Dalam hal ini, BPS maupun Kementrian Pertanian tidak dapat melakukan generalisasi terhadap kebutuhan beras di Indonesia, perlu melakukan klasifikasi berdasarkan unsur-unsur demografi agar hasil perhitungan konsumsi beras lebih valid. Hal ini dapat menjadi acuan ke depannya untuk mempertimbangkan kebijakan impor beras dalam kurun waktu tertentu apakah benar-benar perlu impor atau tidak.

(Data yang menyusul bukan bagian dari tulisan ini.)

Vitamin B2 metabolism in Acinetobacter baumannii NIPH 70
Subsystem of AGORA2 Acinetobacter baumannii NIPH 70, a genome-scale metabolic model of Acinetobacter baumannii NIPH 70, version 2.01. It holds 13 reactions and 13 genes.

reaction | equation | compartment | EC | gene rule | PMID
3,4-Dihydroxy-2-butanone-4-phosphate synthase | D-ribulose 5-phosphate(2-) => 3,4-dihydroxy-2-butanone 4-phosphate + Formate + H+ | cytosol | 4.1.99.12 | 1217628.3."2752_6.peg or 1217628.3.92_6".peg | -
riboflavin synthase | 4-(1-D-Ribitylamino)-5-aminouracil + 3,4-dihydroxy-2-butanone 4-phosphate => 6,7-Dimethyl-8-(1-D-ribityl)lumazine + 2 H2O + phosphate | cytosol | 2.5.1.9 | 1217628.3.91_8.peg | -
riboflavin synthase | 2 6,7-Dimethyl-8-(1-D-ribityl)lumazine => 4-(1-D-Ribitylamino)-5-aminouracil + Riboflavin | cytosol | 2.5.1.9 | 1217628.3.3253_10.peg | -
Riboflavin Kinase | ATP + Riboflavin => ADP + FMN + H+ | cytosol | 2.7.1.26 | 1217628.3.3448_17_19.peg | -
FMN Adenylyltransferase | ATP + FMN + H+ => FAD + Diphosphate | cytosol | 2.7.7.2 | 1217628.3.3448_17_19.peg | -
FMN reductase | FMN + H+ + NADH => Reduced FMN + NAD+ | cytosol | 1.5.1.29 | F915_RS06745 | -
diaminohydroxyphosphoribosylaminopryrimidine deaminase (25drapp) | 2,5-Diamino-6-(ribosylamino)-4-(3H)-pyrimidinone 5-phosphate + H2O + H+ => 5-Amino-6-(5-phosphoribosylamino)uracil + Ammonium | cytosol | 3.5.4.26 | 1217628.3.3255_2_5.peg | -
5-amino-6-(5-phosphoribosylamino)uracil reductase | 5-Amino-6-(5-phosphoribosylamino)uracil + H+ + NADPH => 5-Amino-6-(5-phosphoribitylamino)uracil + NADP+ | cytosol | 1.1.1.193 | 1217628.3.3255_2_5.peg | -
pyrimidine phosphatase | 5-Amino-6-(5-phosphoribitylamino)uracil + H2O => 4-(1-D-Ribitylamino)-5-aminouracil + phosphate | cytosol | 3.1.3.- | - | -
GTP cyclohydrolase II | GTP + 3 H2O => 2,5-Diamino-6-hydroxy-4-(5-phosphoribosylamino)-pyrimidine + Formate + 2 H+ + Diphosphate | cytosol | 3.5.4.25 | 1217628.3."2915.peg or 1217628.3.389.peg or 1217628.3.92_6".peg | -
diaminohydroxyphosphoribosylaminopyrimidine deaminase | 2,5-Diamino-6-hydroxy-4-(5-phosphoribosylamino)-pyrimidine + H2O + H+ => 5-Amino-6-(5-phosphoribosylamino)uracil + Ammonium | cytosol | 3.5.4.26 | F915_RS22005 and F915_RS22005 | -
GTP diphosphokinase | ATP + GTP => AMP + Guanosine 3-diphosphate 5-triphosphate + H+ | cytosol | 2.7.6.5 | F915_RS20385 or F915_RS07460 | -
5-Nucleotidase (dTMP) | H2O + NMN => phosphate + N-Ribosylnicotinamide | cytosol | 3.1.3.35, 3.1.3.5, 3.1.3.89 | F915_RS14565 | -

Genes: 1217628.3.3255_2_5.peg, 1217628.3."2752_6.peg, 1217628.3.92_6".peg, F915_RS22005, 1217628.3.3448_17_19.peg, F915_RS06745, 1217628.3."2915.peg, 1217628.3.389.peg, F915_RS20385, F915_RS07460, F915_RS14565, 1217628.3.91_8.peg, 1217628.3.3253_10.peg
  Phylloquinol <=> Phylloquinone. Phylloquinone + NADH + H+ <=> Phylloquinol + NAD+ (R03816, EC 1.6.5.2). Catalysed by NAD(P)H dehydrogenase (quinone): J2J98_01380; NAD(P)H dehydrogenase (quinone): wrbA; NAD(P)H dehydrogenase (quinone): J2J98_13940.
  Diacetyl <=> (S)-Acetoin. Diacetyl + NADH + H+ <=> (S)-Acetoin + NAD+ (R09078, EC 1.1.1.304). Catalysed by meso-butanediol dehydrogenase / (S,S)-butanediol dehydrogenase / diacetyl reductase: J2J98_12040.
  2-Oxoglutarate <=> Succinyl-CoA. 2-Oxoglutarate + CoA + NAD+ <=> Succinyl-CoA + CO2 + NADH + H+ (R08549, EC 1.2.1.105). Catalysed by 2-oxoglutarate dehydrogenase E1 component: J2J98_19795; dihydrolipoyl dehydrogenase: lpdA, J2J98_19765; 2-oxoglutarate dehydrogenase E2 component (dihydrolipoamide succinyltransferase): odhB (J2J98_19785).
  L-Glutamate <=> 2-Oxoglutarate. 2 L-Glutamate + NADP+ <=> L-Glutamine + 2-Oxoglutarate + NADPH + H+ (R00114, EC 1.4.1.13). Catalysed by glutamate synthase (NADPH) large chain: gltB (J2J98_18135); glutamate synthase (NADPH) small chain: J2J98_18130.
  L-Glutamate <=> L-Glutamyl 5-phosphate. ATP + L-Glutamate <=> ADP + L-Glutamyl 5-phosphate (R00239, EC 2.7.2.11). Catalysed by glutamate 5-kinase: J2J98_20690.
  L-Glutamate <=> N-Acetyl-L-glutamate. Acetyl-CoA + L-Glutamate <=> CoA + N-Acetyl-L-glutamate (R00259, EC 2.3.1.1). Catalysed by glutamate N-acetyltransferase / amino-acid N-acetyltransferase: argJ (J2J98_19150).
  N-Acetyl-L-glutamate <=> N-Acetyl-L-glutamate 5-phosphate. ATP + N-Acetyl-L-glutamate <=> ADP + N-Acetyl-L-glutamate 5-phosphate (R02649, EC 2.7.2.8). Catalysed by acetylglutamate kinase: argB (J2J98_02125).
  L-Glutamate + L-Aspartate 4-semialdehyde <=> 2-Oxoglutarate + L-2,4-Diaminobutanoate (R06977, EC 2.6.1.76). Catalysed by diaminobutyrate-2-oxoglutarate transaminase: ectB (J2J98_26130).
  Uroporphyrinogen I <=> Coproporphyrinogen I. Uroporphyrinogen I <=> Coproporphyrinogen I + 4 CO2 (R04972, EC 4.1.1.37). Catalysed by uroporphyrinogen decarboxylase: J2J98_00005.
  13(1)-Oxo-magnesium-protoporphyrin IX 13-monomethyl ester <=> Divinylprotochlorophyllide. 13(1)-Oxo-magnesium-protoporphyrin IX 13-monomethyl ester + S-Adenosyl-L-methionine <=> Divinylprotochlorophyllide + 5'-Deoxyadenosine + L-Methionine (R06270, EC 1.21.98.3). Catalysed by anaerobic magnesium-protoporphyrin IX monomethyl ester cyclase: bchE (J2J98_02090).
  13(1)-Hydroxy-magnesium-protoporphyrin IX 13-monomethyl ester <=> 13(1)-Oxo-magnesium-protoporphyrin IX 13-monomethyl ester. 13(1)-Hydroxy-magnesium-protoporphyrin IX 13-monomethyl ester + S-Adenosyl-L-methionine <=> 13(1)-Oxo-magnesium-protoporphyrin IX 13-monomethyl ester + 5'-Deoxyadenosine + L-Methionine (R06269, EC 1.21.98.3). Catalysed by anaerobic magnesium-protoporphyrin IX monomethyl ester cyclase: bchE.
  Magnesium protoporphyrin monomethyl ester <=> 13(1)-Hydroxy-magnesium-protoporphyrin IX 13-monomethyl ester. Magnesium protoporphyrin monomethyl ester + S-Adenosyl-L-methionine + H2O <=> 13(1)-Hydroxy-magnesium-protoporphyrin IX 13-monomethyl ester + 5'-Deoxyadenosine + L-Methionine (R06268, EC 1.21.98.3). Catalysed by anaerobic magnesium-protoporphyrin IX monomethyl ester cyclase: bchE.
  Heme <=> Heme O. Heme + H2O + trans,trans-Farnesyl diphosphate <=> Heme O + Diphosphate (R07411, EC 2.5.1.141). Catalysed by heme o synthase: J2J98_04720.
  Heme O <=> Heme A. Heme O + H2O + 2 Acceptor <=> Heme A + 2 Reduced acceptor (R07412, EC 1.17.99.9). Catalysed by heme a synthase: J2J98_07775.
  Heme <=> Biliverdin-IX-delta. Heme + 3 Reduced acceptor + 3 Oxygen <=> Biliverdin-IX-delta + CO + Fe2+ + 3 Acceptor + 3 H2O (R11816, EC 1.14.99.58). Catalysed by heme oxygenase (biliverdin-IX-beta and delta-forming): J2J98_15550.
  3-Phospho-D-glycerate <=> 3-Phospho-D-glyceroyl phosphate. ATP + 3-Phospho-D-glycerate <=> ADP + 3-Phospho-D-glyceroyl phosphate (R01512, EC 2.7.2.3). Catalysed by phosphoglycerate kinase: J2J98_17775.
  3-Phospho-D-glycerate <=> 3-Phosphonooxypyruvate. 3-Phospho-D-glycerate + NAD+ <=> 3-Phosphonooxypyruvate + NADH + H+ (R01513, EC 1.1.1.95). Catalysed by D-3-phosphoglycerate dehydrogenase / 2-oxoglutarate reductase: J2J98_17515, J2J98_23085.
  L-Serine <=> Pyruvate. L-Serine <=> Pyruvate + Ammonia (R00220, EC 4.3.1.17, 4.3.1.19). Catalysed by L-serine dehydratase: J2J98_11115; threonine dehydratase: ilvA (J2J98_08940), J2J98_10205, J2J98_17980, eutB (J2J98_21065); L-serine/L-threonine ammonia-lyase: J2J98_20805.
Alanine and aspartate metabolism in Streptococcus agalactiae CCUG 49072
Subsystem of AGORA2 Streptococcus agalactiae CCUG 49072, a genome-scale metabolic model of Streptococcus agalactiae CCUG 49072, version 2.01. It holds 8 reactions and 8 genes.

1. Alanine Racemase (ALAR), EC 5.1.1.1
   L-alanine ⇌ D-alanine  (cytosol)
   Genes: 1105269.3.696.peg

2. D-alanine--D-alanine ligase (EC 6.3.2.4) (ALAALA)
   2 D-alanine + ATP → ADP + D-Alanyl-D-alanine + H+ + phosphate  (cytosol)

3. N-Acetyl-L-Aspartate Amidohydrolase (NACASPAH), EC 3.5.1.15
   N-acetyl-L-aspartate(2-) + H2O → Acetate + L-aspartate  (cytosol)
   Genes: SAG0077_RS117285

4. argininosuccinate synthase, reversible (ARGSSr), EC 6.3.4.5
   L-aspartate + ATP + L-citrulline ⇌ AMP + N(omega)-(L-Arginino)succinate + H+ + Diphosphate  (cytosol)
   Genes: 1105269.3.1131_23.peg

5. Argininosuccinate Lyase (ARGSL), EC 4.3.2.1
   N(omega)-(L-Arginino)succinate ⇌ L-arginine + Fumarate  (cytosol)
   Genes: 1105269.3.1132_26.peg or 1105269.3.1794_25.peg

6. asparagine synthetase (ASNS2), EC 6.3.1.1
   L-aspartate + ATP + Ammonium → AMP + L-asparagine + H+ + Diphosphate  (cytosol)
   Genes: 1105269.3.68.peg

7. L-Asparagine Amidohydrolase / Cyanoamino Acid Metabolism / Nitrogen Metabolism Ec:3.5.1.1 Ec:3.5.1.38 (r0127)
   L-asparagine + H2O → L-aspartate + Ammonium  (cytosol)
   Genes: 1105269.3.691_15.peg

8. Aspartate Transaminase (ASPTA), EC 2.6.1.1
   2-Oxoglutarate + L-aspartate ⇌ L-glutamate + Oxaloacetate  (cytosol)
   Genes: 1105269.3.1082.peg

Genes: 1105269.3.696.peg, 1105269.3.1132_26.peg, 1105269.3.1794_25.peg, 1105269.3.1131_23.peg, 1105269.3.68.peg, 1105269.3.1082.peg, SAG0077_RS117285, 1105269.3.691_15.peg
Lachnobacterium_bovis_C6A12_[LacbovC6A12_FD]-draft (thh32/MiMiC2): dimethyl sulfide biosynthesis from methionine
Organism: Lachnobacterium bovis C6A12
4 reactions and 3 genes.

1. L-methionine methanethiol-lyase (deaminating;2-oxobutanoate-forming) (rxn00456_c0), EC 4.4.1.11
   H2O + L-Methionine -> NH3 + MTTL + 2-Oxobutyrate  (cytosol)
   Genes: scaffold00004_4222_5481 or scaffold00005_140927_142069
   KEGG R00654; MetaNetX MNXR101474

2. Selenomethionine methanethiol-lyase (deaminating) (rxn03263_c0), EC 4.4.1.1, 4.2.1.15
   H2O + Selenomethionine <-> NH3 + 2-Oxobutyrate + Methaneselenol  (cytosol)
   Genes: scaffold00004_4222_5481 or scaffold00005_140990_142069
   KEGG R04770; MetaNetX MNXR109104

3. L-methionine methanethiol-lyase (rxn14359_c0), EC 4.4.1.11
   L-Methionine <-> MTTL + 2-Aminobut-2-enoate  (cytosol)
   Genes: scaffold00004_4222_5481 or scaffold00005_140927_142069
   KEGG R08635; MetaNetX MNXR112155

4. 2-Aminobut-2-enoate aminohydrolase (spontaneous) (rxn14167_c0), EC 4.4.1.1, 4.2.1.15
   H2O + 2-Aminobut-2-enoate -> NH3 + 2-Oxobutyrate  (cytosol)
   Genes: scaffold00004_4222_5481 or scaffold00005_140990_142069
   KEGG R08637; MetaNetX MNXR112157

Genes: scaffold00004_4222_5481, scaffold00005_140927_142069, scaffold00005_140990_142069
- phosphatidylethanolamine (1-16:1, 2-18:1) [erm] → 0.715992 phosphatidylethanolamine backbone [erm] + 0.254413 C16:1 chain [cytosol] + 0.282467 C18:1 chain [cytosol]. phosphatidylethanolamine (1-16:1, 2-18:1) [endoplasmic reticulum membrane] SLIME rxn, no gene assigned. pseudo-reaction part of the SLIMEr formalism (PR #112); units in mg/gDWh
- phosphatidylethanolamine (1-18:0, 2-18:1) [erm] → 0.746062 phosphatidylethanolamine backbone [erm] + 0.284483 C18:0 chain [cytosol] + 0.282467 C18:1 chain [cytosol]. phosphatidylethanolamine (1-18:0, 2-18:1) [endoplasmic reticulum membrane] SLIME rxn, no gene assigned. pseudo-reaction part of the SLIMEr formalism (PR #112); units in mg/gDWh
- phosphatidylethanolamine (1-18:1, 2-18:1) [erm] → 0.744046 phosphatidylethanolamine backbone [erm] + 0.564934 C18:1 chain [cytosol]. phosphatidylethanolamine (1-18:1, 2-18:1) [endoplasmic reticulum membrane] SLIME rxn, no gene assigned. pseudo-reaction part of the SLIMEr formalism (PR #112); units in mg/gDWh
- triglyceride (1-16:0, 2-16:1, 3-16:0) [erm] → 0.80532 triglyceride backbone [erm] + 0.512858 C16:0 chain [cytosol] + 0.254413 C16:1 chain [cytosol]. triglyceride (1-16:0, 2-16:1, 3-16:0) [endoplasmic reticulum membrane] SLIME rxn, no gene assigned. pseudo-reaction part of the SLIMEr formalism (PR #112); units in mg/gDWh
- triglyceride (1-16:0, 2-18:1, 3-16:0) [erm] → 0.833373 triglyceride backbone [erm] + 0.512858 C16:0 chain [cytosol] + 0.282467 C18:1 chain [cytosol]. triglyceride (1-16:0, 2-18:1, 3-16:0) [endoplasmic reticulum membrane] SLIME rxn, no gene assigned. pseudo-reaction part of the SLIMEr formalism (PR #112); units in mg/gDWh
- triglyceride (1-16:1, 2-16:1, 3-16:0) [erm] → 0.803304 triglyceride backbone [erm] + 0.256429 C16:0 chain [cytosol] + 0.508826 C16:1 chain [cytosol]. triglyceride (1-16:1, 2-16:1, 3-16:0) [endoplasmic reticulum membrane] SLIME rxn, no gene assigned. pseudo-reaction part of the SLIMEr formalism (PR #112); units in mg/gDWh
- triglyceride (1-16:1, 2-18:1, 3-16:0) [erm] → 0.831358 triglyceride backbone [erm] + 0.256429 C16:0 chain [cytosol] + 0.254413 C16:1 chain [cytosol] + 0.282467 C18:1 chain [cytosol]. triglyceride (1-16:1, 2-18:1, 3-16:0) [endoplasmic reticulum membrane] SLIME rxn, no gene assigned. pseudo-reaction part of the SLIMEr formalism (PR #112); units in mg/gDWh
- triglyceride (1-18:0, 2-16:1, 3-16:0) [erm] → 0.833373 triglyceride backbone [erm] + 0.256429 C16:0 chain [cytosol] + 0.254413 C16:1 chain [cytosol] + 0.284483 C18:0 chain [cytosol]. triglyceride (1-18:0, 2-16:1, 3-16:0) [endoplasmic reticulum membrane] SLIME rxn, no gene assigned. pseudo-reaction part of the SLIMEr formalism (PR #112); units in mg/gDWh
- triglyceride (1-18:0, 2-18:1, 3-16:0) [erm] → 0.861427 triglyceride backbone [erm] + 0.256429 C16:0 chain [cytosol] + 0.284483 C18:0 chain [cytosol] + 0.282467 C18:1 chain [cytosol]. triglyceride (1-18:0, 2-18:1, 3-16:0) [endoplasmic reticulum membrane] SLIME rxn, no gene assigned. pseudo-reaction part of the SLIMEr formalism (PR #112); units in mg/gDWh
- triglyceride (1-18:1, 2-16:1, 3-16:0) [erm] → 0.831358 triglyceride backbone [erm] + 0.256429 C16:0 chain [cytosol] + 0.254413 C16:1 chain [cytosol] + 0.282467 C18:1 chain [cytosol]. triglyceride (1-18:1, 2-16:1, 3-16:0) [endoplasmic reticulum membrane] SLIME rxn, no gene assigned. pseudo-reaction part of the SLIMEr formalism (PR #112); units in mg/gDWh
- triglyceride (1-18:1, 2-18:1, 3-16:0) [erm] → 0.859411 triglyceride backbone [erm] + 0.256429 C16:0 chain [cytosol] + 0.564934 C18:1 chain [cytosol]. triglyceride (1-18:1, 2-18:1, 3-16:0) [endoplasmic reticulum membrane] SLIME rxn, no gene assigned. pseudo-reaction part of the SLIMEr formalism (PR #112); units in mg/gDWh
- triglyceride (1-16:0, 2-16:1, 3-16:1) [erm] → 0.803304 triglyceride backbone [erm] + 0.256429 C16:0 chain [cytosol] + 0.508826 C16:1 chain [cytosol]. triglyceride (1-16:0, 2-16:1, 3-16:1) [endoplasmic reticulum membrane] SLIME rxn, no gene assigned. pseudo-reaction part of the SLIMEr formalism (PR #112); units in mg/gDWh
- triglyceride (1-16:0, 2-18:1, 3-16:1) [erm] → 0.831358 triglyceride backbone [erm] + 0.256429 C16:0 chain [cytosol] + 0.254413 C16:1 chain [cytosol] + 0.282467 C18:1 chain [cytosol]. triglyceride (1-16:0, 2-18:1, 3-16:1) [endoplasmic reticulum membrane] SLIME rxn, no gene assigned. pseudo-reaction part of the SLIMEr formalism (PR #112); units in mg/gDWh
- triglyceride (1-16:1, 2-16:1, 3-16:1) [erm] → 0.801288 triglyceride backbone [erm] + 0.763239 C16:1 chain [cytosol]. triglyceride (1-16:1, 2-16:1, 3-16:1) [endoplasmic reticulum membrane] SLIME rxn, no gene assigned. pseudo-reaction part of the SLIMEr formalism (PR #112); units in mg/gDWh
- triglyceride (1-16:1, 2-18:1, 3-16:1) [erm] → 0.829342 triglyceride backbone [erm] + 0.508826 C16:1 chain [cytosol] + 0.282467 C18:1 chain [cytosol]. triglyceride (1-16:1, 2-18:1, 3-16:1) [endoplasmic reticulum membrane] SLIME rxn, no gene assigned. pseudo-reaction part of the SLIMEr formalism (PR #112); units in mg/gDWh
- triglyceride (1-18:0, 2-16:1, 3-16:1) [erm] → 0.831358 triglyceride backbone [erm] + 0.508826 C16:1 chain [cytosol] + 0.284483 C18:0 chain [cytosol]. triglyceride (1-18:0, 2-16:1, 3-16:1) [endoplasmic reticulum membrane] SLIME rxn, no gene assigned. pseudo-reaction part of the SLIMEr formalism (PR #112); units in mg/gDWh
- triglyceride (1-18:0, 2-18:1, 3-16:1) [erm] → 0.859411 triglyceride backbone [erm] + 0.254413 C16:1 chain [cytosol] + 0.284483 C18:0 chain [cytosol] + 0.282467 C18:1 chain [cytosol]. triglyceride (1-18:0, 2-18:1, 3-16:1) [endoplasmic reticulum membrane] SLIME rxn, no gene assigned. pseudo-reaction part of the SLIMEr formalism (PR #112); units in mg/gDWh
- triglyceride (1-18:1, 2-16:1, 3-16:1) [erm] → 0.829342 triglyceride backbone [erm] + 0.508826 C16:1 chain [cytosol] + 0.282467 C18:1 chain [cytosol]. triglyceride (1-18:1, 2-16:1, 3-16:1) [endoplasmic reticulum membrane] SLIME rxn, no gene assigned. pseudo-reaction part of the SLIMEr formalism (PR #112); units in mg/gDWh
- triglyceride (1-18:1, 2-18:1, 3-16:1) [erm] → 0.857395 triglyceride backbone [erm] + 0.254413 C16:1 chain [cytosol] + 0.564934 C18:1 chain [cytosol]. triglyceride (1-18:1, 2-18:1, 3-16:1) [endoplasmic reticulum membrane] SLIME rxn, no gene assigned. pseudo-reaction part of the SLIMEr formalism (PR #112); units in mg/gDWh
- triglyceride (1-16:0, 2-16:1, 3-18:0) [erm] → 0.833373 triglyceride backbone [erm] + 0.256429 C16:0 chain [cytosol] + 0.254413 C16:1 chain [cytosol] + 0.284483 C18:0 chain [cytosol]. triglyceride (1-16:0, 2-16:1, 3-18:0) [endoplasmic reticulum membrane] SLIME rxn, no gene assigned. pseudo-reaction part of the SLIMEr formalism (PR #112); units in mg/gDWh
- triglyceride (1-16:0, 2-18:1, 3-18:0) [erm] → 0.861427 triglyceride backbone [erm] + 0.256429 C16:0 chain [cytosol] + 0.284483 C18:0 chain [cytosol] + 0.282467 C18:1 chain [cytosol]. triglyceride (1-16:0, 2-18:1, 3-18:0) [endoplasmic reticulum membrane] SLIME rxn, no gene assigned. pseudo-reaction part of the SLIMEr formalism (PR #112); units in mg/gDWh
- triglyceride (1-16:1, 2-16:1, 3-18:0) [erm] → 0.831358 triglyceride backbone [erm] + 0.508826 C16:1 chain [cytosol] + 0.284483 C18:0 chain [cytosol]. triglyceride (1-16:1, 2-16:1, 3-18:0) [endoplasmic reticulum membrane] SLIME rxn, no gene assigned. pseudo-reaction part of the SLIMEr formalism (PR #112); units in mg/gDWh
- triglyceride (1-16:1, 2-18:1, 3-18:0) [erm] → 0.859411 triglyceride backbone [erm] + 0.254413 C16:1 chain [cytosol] + 0.284483 C18:0 chain [cytosol] + 0.282467 C18:1 chain [cytosol]. triglyceride (1-16:1, 2-18:1, 3-18:0) [endoplasmic reticulum membrane] SLIME rxn, no gene assigned. pseudo-reaction part of the SLIMEr formalism (PR #112); units in mg/gDWh
- triglyceride (1-18:0, 2-16:1, 3-18:0) [erm] → 0.861427 triglyceride backbone [erm] + 0.254413 C16:1 chain [cytosol] + 0.568965 C18:0 chain [cytosol]. triglyceride (1-18:0, 2-16:1, 3-18:0) [endoplasmic reticulum membrane] SLIME rxn, no gene assigned. pseudo-reaction part of the SLIMEr formalism (PR #112); units in mg/gDWh
- triglyceride (1-18:0, 2-18:1, 3-18:0) [erm] → 0.889481 triglyceride backbone [erm] + 0.568965 C18:0 chain [cytosol] + 0.282467 C18:1 chain [cytosol]. triglyceride (1-18:0, 2-18:1, 3-18:0) [endoplasmic reticulum membrane] SLIME rxn, no gene assigned. pseudo-reaction part of the SLIMEr formalism (PR #112); units in mg/gDWh
- triglyceride (1-18:1, 2-16:1, 3-18:0) [erm] → 0.859411 triglyceride backbone [erm] + 0.254413 C16:1 chain [cytosol] + 0.284483 C18:0 chain [cytosol] + 0.282467 C18:1 chain [cytosol]. triglyceride (1-18:1, 2-16:1, 3-18:0) [endoplasmic reticulum membrane] SLIME rxn, no gene assigned. pseudo-reaction part of the SLIMEr formalism (PR #112); units in mg/gDWh
- triglyceride (1-18:1, 2-18:1, 3-18:0) [erm] → 0.887465 triglyceride backbone [erm] + 0.284483 C18:0 chain [cytosol] + 0.564934 C18:1 chain [cytosol]. triglyceride (1-18:1, 2-18:1, 3-18:0) [endoplasmic reticulum membrane] SLIME rxn, no gene assigned. pseudo-reaction part of the SLIMEr formalism (PR #112); units in mg/gDWh
- triglyceride (1-16:0, 2-16:1, 3-18:1) [erm] → 0.831358 triglyceride backbone [erm] + 0.256429 C16:0 chain [cytosol] + 0.254413 C16:1 chain [cytosol] + 0.282467 C18:1 chain [cytosol]. triglyceride (1-16:0, 2-16:1, 3-18:1) [endoplasmic reticulum membrane] SLIME rxn, no gene assigned. pseudo-reaction part of the SLIMEr formalism (PR #112); units in mg/gDWh
- triglyceride (1-16:0, 2-18:1, 3-18:1) [erm] → 0.859411 triglyceride backbone [erm] + 0.256429 C16:0 chain [cytosol] + 0.564934 C18:1 chain [cytosol]. triglyceride (1-16:0, 2-18:1, 3-18:1) [endoplasmic reticulum membrane] SLIME rxn, no gene assigned. pseudo-reaction part of the SLIMEr formalism (PR #112); units in mg/gDWh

Selain itu, nasib para petani khususnya petani kecil sangat perlu diperhatikan. Kebijakan-kebijakan yang dikeluarkan pemerintah tentu harus memihak kepada rakyat kecil dalam hal ini adalah petani. Rantai tata niaga yang panjang menyebabkan petani tidak memperoleh keuntungan besar, begitu pun dengan masyarakat yang harus membayar beras dengan harga lebih tinggi. Hasil pertanian yang berupa gabah kering giling harus melalui mekanisme pasar yang rumit. Harga gabah dari petani semestinya tidak bergantung pada harga internasional karena tidak ada korelasinya dengan keuntungan petani dan kemampuan konsumen sehingga akan memberatkan kedua pihak dan keuntungan besar hanya didapat oleh pemilik modal atau mereka yang menjadi “bos”.
Tidak sedikit petani di Indonesia yang bekerja namun bukan pada lahan miliknya, atau lebih populer disebut petani gurem. Mereka hanya sebagai kuli untuk menggarap sawah milik tetangga atau orang lain yang memiliki lahan dan modal. Lahan pertanian ini belum tentu akan bertahan lama, karena pemilik lahan tersebut bisa saja mengkonversinya untuk kegiatan lain. Nasib petani gurem ini tentu tidak terjamin kesejahteraannya, karena sawah yang mereka garap keuntungannya bagi pemilik lahan dan hanya sekian persen saja yang akan menjadi pengganti keringatnya.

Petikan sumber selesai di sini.